Didihkan air di panci yang besar. Ambil adonan empek2..bentuk sesukanya...bisa dibuat lenjer, keriting atau bulat-bulat, atau diisi dengan telur menjadi pempek kapal selam. Masukkan ke air mendidih..rebus sampai matang.
Goreng empek2 saat akan di sajikan. Lengkapi dengan ketimun dan kuah cukonya. 



Kuah Cuko 

Bahan :
500 ml air
250 gram gula merah
2 sendok  makan air asam Jawa kental ( dari 50 gram asam yang di lumatkan dengan sedikit air )
Bumbu halus :
8 siung bawang putih
5 buah cabai rawit merah ( bisa di pisah cabenya jika mau sekalian buat anak bikin kuah cukonya )
1/2 sendok makan garam
2 sendok makan ebi yang sudah di sangrai, haluskan. ( yang ini harus pakai ya..soalnya yang bikin kuahnya enak ya ini kuncinya..^^..kalau tanpa ini..kuah empek2nya terasa hambar..^^ )
Cara membuat Saus :
Rebus air dan gula merah.
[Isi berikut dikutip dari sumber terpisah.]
Set: diplotene absent during oogenesis WBPhenotype:0001954
Species: Caenorhabditis elegans
Database: WormEnrichr library Phenotypes WormBase 2018
Set type: genes associated with a phenotype

Genes (107):
ani-2, arf-1, atp-1, atp-4, C05C8.7, cap-1, chs-1, copa-1, copd-1, csn-6, ctps-1, dhc-1, E03H4.8, eef-1A.1, eftu-2, eif-2beta, eif-2gamma, eif-3.C, eif-3.I, erfa-1, erfa-3, fasn-1, gld-1, grl-10, his-47,
his-57, his-61, his-65, his-68, hmgr-1, hmgs-1, hsp-1, inx-14, inx-8, inx-9, kdp-1, lin-41, lpin-1, lsm-5, mek-2, mog-5, mpk-1, mup-4, nmt-1, noca-1, npp-7, ostb-1, paa-1, pat-4, pcf-11,
rab-1, ran-1, rbx-1, rpl-10a, rpl-12, rpl-13, rpl-15, rpl-17, rpl-19, rpl-26, rpl-30, rpl-31, rpl-39, rpl-6, rpl-9, rplp-0, rps-10, rps-15, rps-16, rps-19, rps-2, rps-20, rps-21, rps-23, rps-26,
rps-27A, rps-3, rps-3A, rps-5, rps-6, rps-7, rps-8, rps-9, rpsa-1, rrsr-1, sar-1, sec-24.1, snr-4, snr-5, snr-6, snr-7, spk-1, T01C3.11, tads-1, tba-1, tbg-1, trcs-1, trcs-2, ubq-2, vha-11,
vha-19, vha-4, vps-4, wee-1.3, Y32G9B.1, Y48G8AL.7, ZC434.4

Saring.
Rebus kembali dan masukan bumbu halus dan ebi.
Aduk sampai mendidih.
Jika mau buat sekalian , sisa saus bisa di simpan dalam botol dan di taruh di kulkas.

Combro

Wednesday, January 21, 2015


Gara-gara ada seorang teman ngomongin combro di Facebook, kok tiba-tiba jadi pengen banget makan combro, padahal belum pernah bikin sama sekali...
Kebetulan ada singkong segar di freezer, kenapa nggak dicoba membuat combro....
Tapi berhubung di Doha nggak ada yang jual oncom, maka digantilah dengan tempe....jadi namanya harusnya bukan combro...melainkan tembro....#halah

Bahan kulit:

500 gr singkong parut (peras dan buang airnya)
50 gr kentang (parut)
50 gr kelapa parut

Bumbu:
1 sdt ketumbar
1 sdt garam
1 sdt gula
3 lembar daun bawang diiris halus

Bahan isi:
100 gr tempe (digoreng sebentar supaya hilang bau langunya) lalu digerus kasar.

Bumbu dihaluskan:
5 cabe besar (bisa ditambahkan rawit kalau suka pedas)
4 siung bawang merah
2 siung bawang putih
1 ruas kencur
1 sdm kecap manis
garam
gula

Cara membuat:

Campur semua bahan kulit hingga rata, sisihkan.
Tumis bumbu halus hingga harum, tambahkan gula, garam, kecap, koreksi rasanya.
Kemudian masukkan tempe yang sudah dugerus kasar, aduk hingga rata dan bumbu terserap sempurna.
Ambil adonan singkong secukupnya, lalu beri isi dan bentuk bulat. Goreng ke dalam minyak panas hingga matang.
Siap dihidangkan.

#Tips:
Untuk mendapatkan combro yang tetap empuk walaupun sudah dingin, adonan singkong dicampur dengan parutan kentang, dan pada saat menggureng gunakan api sedang, jangan terlalu panas karena menyebakan combro pecah.